Organism: Homo sapiens
Source: MSigDB 2026.2.Hs, GO biological process

Members (31):
ABI3 NUMB LYPLA1 LRRC15 MEST WNK4 TMEM59 SFN PPP2R5A WNK1 ALDH7A1 LGALS13 RSC1A1 MRAP PICALM MRAP2 PID1 PKDCC CLTC CSK AP2M1 TGFB1 DAB2 WNK3 PPFIA1
RHOQ BCL2L1 ANXA13 TMBIM1 LYPLAL1 GBP1

Gene set: GOBP_NEGATIVE_REGULATION_OF_PROTEIN_LOCALIZATION_TO_PLASMA_MEMBRANE
negative regulation of protein localization to plasma membrane
Exact source: GO:1903077
Deubiquinating enzymes
Homo sapiens, HGNC gene groups

References: PMID:19626045, PMID:29476094.

Identifier: HGNC group 996
Child terms with annotated genes: Ubiquitin specific peptidases (USP) (56); OTU domain containing (OTU) (17); MJD deubiquinating enzymes (4); Ubiquitin C-terminal hydrolases (UCHL) (4); JAMM/MPN+ metallopeptidase family (12); MINDY deubiquitinases (MINDY) (5); ZUP1 deubiquitinase (ZUP) (1)

Ubiquitin specific peptidases (USP) (56):
USP35, USP25, USP27X, USP40, USP26, USP28, USP21, USP38, CYLD, USP51, USP41P, PAN2, USP16, USP24, USP44, USP12, USP29, USP4, USP17L2, USP47, USP3, USP9Y, USP36, USP49, USP39,
USP8, USP10, USP48, USP6, USP2, USP18, USP33, USP13, USP46, USP32, USP9X, USP7, USP15, USP5, USP14, USP34, USP54, USP1, USP42, USP37, USPL1, USP50, USP45, USP43, USP22,
USP19, USP20, USP11, USP53, USP31, USP30

OTU domain containing (OTU) (17):
- ZRANB1 (zinc finger RANBP2-type containing 1)
- TNFAIP3 (TNF alpha induced protein 3)
- OTUD5 (OTU deubiquitinase 5)
- ALG13 (ALG13 UDP-N-acetylglucosaminyltransferase subunit)
- OTUD6B (OTU deubiquitinase 6B)
- OTULINL (OTU deubiquitinase with linear linkage specificity like)
- OTUD3 (OTU deubiquitinase 3)
- YOD1 (YOD1 deubiquitinase)
- OTUD6A (OTU deubiquitinase 6A)
- OTUD7A (OTU deubiquitinase 7A)
- OTUB2 (OTU deubiquitinase, ubiquitin aldehyde binding 2)
- VCPIP1 (valosin containing protein interacting protein 1)
- OTUB1 (OTU deubiquitinase, ubiquitin aldehyde binding 1)
- OTUD4 (OTU deubiquitinase 4)
- OTULIN (OTU deubiquitinase with linear linkage specificity)
- OTUD7B (OTU deubiquitinase 7B)
- OTUD1 (OTU deubiquitinase 1)

MJD deubiquinating enzymes (4):
- ATXN3 (ataxin 3)
- ATXN3L (ataxin 3 like)
- JOSD1 (Josephin domain containing 1)
- JOSD2 (Josephin domain containing 2)

Ubiquitin C-terminal hydrolases (UCHL) (4):
BAP1 UCHL5 UCHL1 UCHL3

JAMM/MPN+ metallopeptidase family (12):
- BRCC3 (BRCA1/BRCA2-containing complex subunit 3)
- COPS5 (COP9 signalosome subunit 5)
- COPS6 (COP9 signalosome subunit 6)
- EIF3F (eukaryotic translation initiation factor 3 subunit F)
- EIF3H (eukaryotic translation initiation factor 3 subunit H)
- MPND (MPN domain containing)
- MYSM1 (Myb like, SWIRM and MPN domains 1)
- PRPF8 (pre-mRNA processing factor 8)
- PSMD14 (proteasome 26S subunit, non-ATPase 14)
- PSMD7 (proteasome 26S subunit, non-ATPase 7)
- STAMBP (STAM binding protein)
- STAMBPL1 (STAM binding protein like 1)

MINDY deubiquitinases (MINDY) (5):
- MINDY1 (MINDY lysine 48 deubiquitinase 1)
- MINDY2 (MINDY lysine 48 deubiquitinase 2)
- MINDY3 (MINDY lysine 48 deubiquitinase 3)
- MINDY4 (MINDY lysine 48 deubiquitinase 4)
- MINDY4B (MINDY family member 4B)

ZUP1 deubiquitinase (ZUP) (1):
ZUP1
Nes, Net1, Neu1, Nfat5, Nfx1, Nfya, Nfyb, Nherf1, Nhp2, Nip7, Nipa2, Nkap, Nkiras2, Nme6, Nme7, Noa1, Noc4l, Nol12, Arc, Nop10, Nop2, Nop56, Nop58, Nopchap1, Nosip,
Npat, Nploc4, Npm1, Nptxr, Nr2f6, Nr4a1, Nrarp, Nras, Nrep, Nrip1, Nrm, Nsl1, Nsmce1, Nsmce4a, Nt5c3, Nthl1, Nuak2, Nubp2, Nucb2, Nudc, Nudcd2, Nudt1, Nudt4, Nudt5, Nuf2,
Nufip2, Nup107, Nup133, Nup188, Nup205, Nup35, Nup37, Nup50, Nup54, Nup62, Nup85, Nup93, Nupr1, Lnpk, Nvl, Nxf1, Oat, Obi1, Odf2, Odf2l, Ogg1, Oip5os1, Olr1, Opa1, Orc1,
Orc2, Orc5, Ormdl1, Osbp, Osbpl2, Osgin1, Ost4, Ostm1, Otud6b, Otulin, Oxr1, Pacs2, Paf1, Pagr1a, Paics, Pak4, Palb2, Paqr4, Pard6a, Parp1, Parp2, Parpbp, Pask, Patl1, Pbdc1,
Pbk, Pbrm1, Pcbd2, Pcbp1, Pcdh10, Pclaf, Pcna, Pcnt, Pcnx3, Pde12, Pde6d, Pdia4, Pdia5, Pdia6, Pdlim1, Pdpk1, Pdss1, Pdxp, Peds1, Pelo, Pex12, Pex14, Pex19, Pfas, Pfdn6,
Pfkl, Pfkp, Pgd, Pigf, Pgghg, Pgrmc2, Pgs1, Phactr4, Phb2, Phf13, Phf23, Phgdh, Pias3, Pif1, Piga, Pigm, Pigw, Pih1d1, Pih1d2, Pik3c3, Pikfyve, Pim3, Pin1, Pisd-ps2, Pithd1,
Pitrm1, Pkia, Pkm, Pkmyt1, Pkn2, Plagl2, Plekha4, Plekha8, Plekhg2, Plekhh3, Plekhj1, Plin3, Plk1, Plk4, Plxnb2, Pml, Pmm2, Pmpca, Pms1, Pms2, Pnpla6, Poc5, Pola1, Pola2, Pold1,
Pold2, Pold3, Poldip2, Pole2, Pole3, Pole4, Poll, Poln, Polr1f, Polr1g, Polr1has, Polr2d, Polr2m, Polr3b, Polr3e, Polr3h, Polr3k, Pom121, Pop4, Popdc1, Popdc3, Pot1b, Ppargc1b, Ppcdc, Ppfibp1,
Ppib, Ppic, Ppih, Ppil4, Ppip5k2, Ppp1r15a, Ppp1r16a, Ppp1r37, Ppp1r7, Ppp1r8, Ppp2r2d, Ppp4r3a, Ppp6r3, Pprc1, Pradc1, Prc1, Prcc, Prdx1, Prep, Prickle1, Prim1, Prim2, Primpol, Prkab1, Prkag1,
Pkd1, Prkd2, Prpf18, Prpf19, Prpf3, Prpf31, Prpf38a, Prpf38b, Prpf4, Prpf4b, Prps1l3, Psma7, Psmb2, Psmb6, Psmb7, Psmc2, Psmc3, Psmc3ip, Psmc4, Psmd12, Psmd2, Psmd3, Psmd7, Psmd9, Psmf1,
Psmg3, Pspc1, Psrc1, Ptar1, Ptbp1, Ptcd1, Ptcd2, Ptcd3, Pten, Ptges3, Ptk2, Ptpn23, Ptprk, Ptpru, Puf60, Pum2, Pwwp2a, Pxk, Pxylp1, R3hcc1, Rab10, Rab11b, Rab23, Rab34, Rabgap1,
Rabggtb, Rack1, Rad1, Rad17, Rad18, Rad50, Rad51ap1, Rad51c, Rad54b, Rad54l2, Rad9a, Raf1, Ramac, Ranbp2, Ranbp3, Ranbp6, Rangap1, Rap2b, Rapgef6, Raph1, Rasa3, Rasal2, Rasd1, Rasl11a, Raver1,
Rbbp4, Rbbp5, Rbl1, Rbl2, Rbm14, Rbm15, Rbm17, Rbm22, Rbm38, Rbm4b, Rbm6, Rbm8a, Rbmx2, Rbmxl1, Rce1, Pan2, Rdm1, Recql, Reep4, Relch, Relt, Rex1bd, Rfc2, Rfc3, Rfc4,
Rfc5, Rgmb, Rhbdd3, Rhebl1, Rhob, Rhot1, Ring1, Ripk1, Rmi2, Rmnd1, Rmnd5a, Rnaseh1, Rnaseh2a, Rnaseh2b, Rnaseh2c, Rnd3, Rnf126, Rnf157, Rnf170, Rnf181, Rnf227, Rnf24, Rnf4, Rnf41, Rnf8,
Rngtt, Rnu11, Rpa1, Rpap3, Rpia, Rpl10a, Rpl11, Rpl22, Rpl27, Rpl28, Rpl3, Rpl35a, Rpl4, Rpl41, Rpl7a, Rpl8, Rpl9, Rpn1, Rpn2, Rpp30, Rps11, Rps13, Rps16, Rps19bp1, Rps2,
Rps20, Rps3a1, Rps5, Rps6ka5, Rps6kb1, Rps7, Rps8, Rpsa, Rpusd2, Rrm1, Rrm2, Rrm2b, Rrn3, Rsl1d1, Rsrp1, Rtn4ip1, Rubcn, Rusc2, Rwdd1, Rwdd4a, Saal1, Sack1d, Sapcd2, Sarnp, Sars2,
Sart1, Sass6, Sbf1, Scaf8, Scarb2, Sccpdh, Scfd2, Sclt1, Scpep1, Scrib, Scx, Sdf2l1, Sdhaf3, Sdhd, Sec22b, Sec22c, Sec23b, Secisbp2, Seh1l, Selenoh, Senp2, Senp8, Sephs2, Serbp1, Serhl,
Serp1, Serpinb6a, Sertad1, Setdb2, Setx, Sf3a3, Sf3b2, Sap130, Sf3b5, Sfswap, Sfxn2, Sgms1, Spp1, Sgpp1, Sh3bgrl2, Sh3gl1, Sh3glb1, Shcbp1, Shmt1, Shq1, Siah1b, Sipa1, Sirt1, Siva1, Six1, Skp2,
Slc12a2, Slc15a4, Slc17a5, Rfc1, Slc1a5, Slc20a1, Slc25a10, Slc25a11, Slc25a16, Slc25a17, Slc25a19, Slc25a25, Slc25a3, Slc25a32, Slc25a37, Slc25a40, Slc25a42, Slc26a6, Slc30a7, Slc31a1, Slc31a2, Slc33a1, Slc35a3, Slc38a2, Slc39a6,
Slc39a7, Slc3a2, Slc44a1, Slc4a2, Rft1, Slc52a2, Slc61a1, Slc6a6, Slc71a2, Slc7a1, Slc7a6os, Slc9a1, Slf1, Slfnlnc, Smad6, Smarcc1, Smarcd2, Smc1a, Smc2, Smc4, Smc5, Smc6, Smdt1, Smg5, Smg8, Smpd4,
Smyd3, Smyd4, Snapc3, Snd1, Snhg12, Snhg15, Snhg16, Snhg26, Snhg4, Snord104, Snrnp27, Snrnp48, Snrnp70, Snrpb, Snrpb2, Snrpc, Snrpd2, Snrpe, Snrpg, Snu13, Snupn, Snw1, Snx1, Snx14, Snx18,
Snx27, Snx5, Snx7, Sod2, Son, Sorbs1, Sos1, Sox11, Sp3, Spag5, Spata24, Spc24, Spc25, Spcs3, Spdl1, Specc1l, Spg7, Spice1, Spout1, Spryd3, Spsb3, Sptssa, Sqle, Sqstm1, Add1,
Srek1ip1, Srgap2, Srp9, Srrm1, Srsf7, Srxn1, Ss18, Ss18l1, Ssbp1, Ssu72, Stard6, Stard7, Stat1, Stat2, Stip1, Stk17b, Stk35, Stk35os1, Stk38, Stk4, Stmn1, Stoml2, STRA13, Strap, Strip2,
Stx12, Stx18, Sub1, Sumo1, Supt16, Supv3l1, Surf6, Susd6, Suv39h2, Swi5, Syngr1, Syngr2, Tab1, Taf12, Taf15, Taf1d, Taf4b, Taf5, Taf6, Tamm41, Tars2, Tatdn1, Tatdn3, Tbc1d15, Tbc1d19,
Tbc1d31, Tbc1d5, Tbcd, Tbp, Tbx3, Tcea1, Tcerg1, Tcf19, Tcf4, Tcof1, Tdp1, Tdp2, Tepsin, Terf1, Terf2, Tet3, Tex10, Tex30, Tfcp2, Tfdp2, Tfeb, Tfpt, Thada, Thbd, Thoc2,
Thoc3, Thop1, Ticrr, Timm13, Timm21, Timm22, Timmdc1, Tinf2, Tjap1, Tlnrd1, Tm7sf2, Tm9sf4, Tma16, Tmco1, Tmco4, Tmed3, Tmem101, Tmem107, Tmem109, Tmem126a, Tmem134, Tmem144, Tmem165, Tmem167, Tmem184b,
Tmem186, Tmem209, Tmem222, Tmem234, Tmem242, Tmem250, Tmem256, Tmem39b, Tmem69, Tmem80, Tmem87a, Tmod3, Tmx1, Tmx2, Tnfaip1, Tnfrsf12a, Tnpo1, Tob1, Togaram1, Tom1l2, Tomm22, Tomm40, Tomm70a, Tonsl, Top1,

::::::::::

Restate the listing exactly, starting at its first line and ending at the line where "USP19, USP20, USP11, USP53, USP31, USP30" occurs; include both and no other lines.

• **RESULT OF THE EXERCISE**
Organism: Homo sapiens
Source: MSigDB 2026.2.Hs, GO biological process

Members (31):
ABI3 NUMB LYPLA1 LRRC15 MEST WNK4 TMEM59 SFN PPP2R5A WNK1 ALDH7A1 LGALS13 RSC1A1 MRAP PICALM MRAP2 PID1 PKDCC CLTC CSK AP2M1 TGFB1 DAB2 WNK3 PPFIA1
RHOQ BCL2L1 ANXA13 TMBIM1 LYPLAL1 GBP1

Gene set: GOBP_NEGATIVE_REGULATION_OF_PROTEIN_LOCALIZATION_TO_PLASMA_MEMBRANE
negative regulation of protein localization to plasma membrane
Exact source: GO:1903077
Deubiquinating enzymes
Homo sapiens, HGNC gene groups

References: PMID:19626045, PMID:29476094.

Identifier: HGNC group 996
Child terms with annotated genes: Ubiquitin specific peptidases (USP) (56); OTU domain containing (OTU) (17); MJD deubiquinating enzymes (4); Ubiquitin C-terminal hydrolases (UCHL) (4); JAMM/MPN+ metallopeptidase family (12); MINDY deubiquitinases (MINDY) (5); ZUP1 deubiquitinase (ZUP) (1)

Ubiquitin specific peptidases (USP) (56):
USP35, USP25, USP27X, USP40, USP26, USP28, USP21, USP38, CYLD, USP51, USP41P, PAN2, USP16, USP24, USP44, USP12, USP29, USP4, USP17L2, USP47, USP3, USP9Y, USP36, USP49, USP39,
USP8, USP10, USP48, USP6, USP2, USP18, USP33, USP13, USP46, USP32, USP9X, USP7, USP15, USP5, USP14, USP34, USP54, USP1, USP42, USP37, USPL1, USP50, USP45, USP43, USP22,
USP19, USP20, USP11, USP53, USP31, USP30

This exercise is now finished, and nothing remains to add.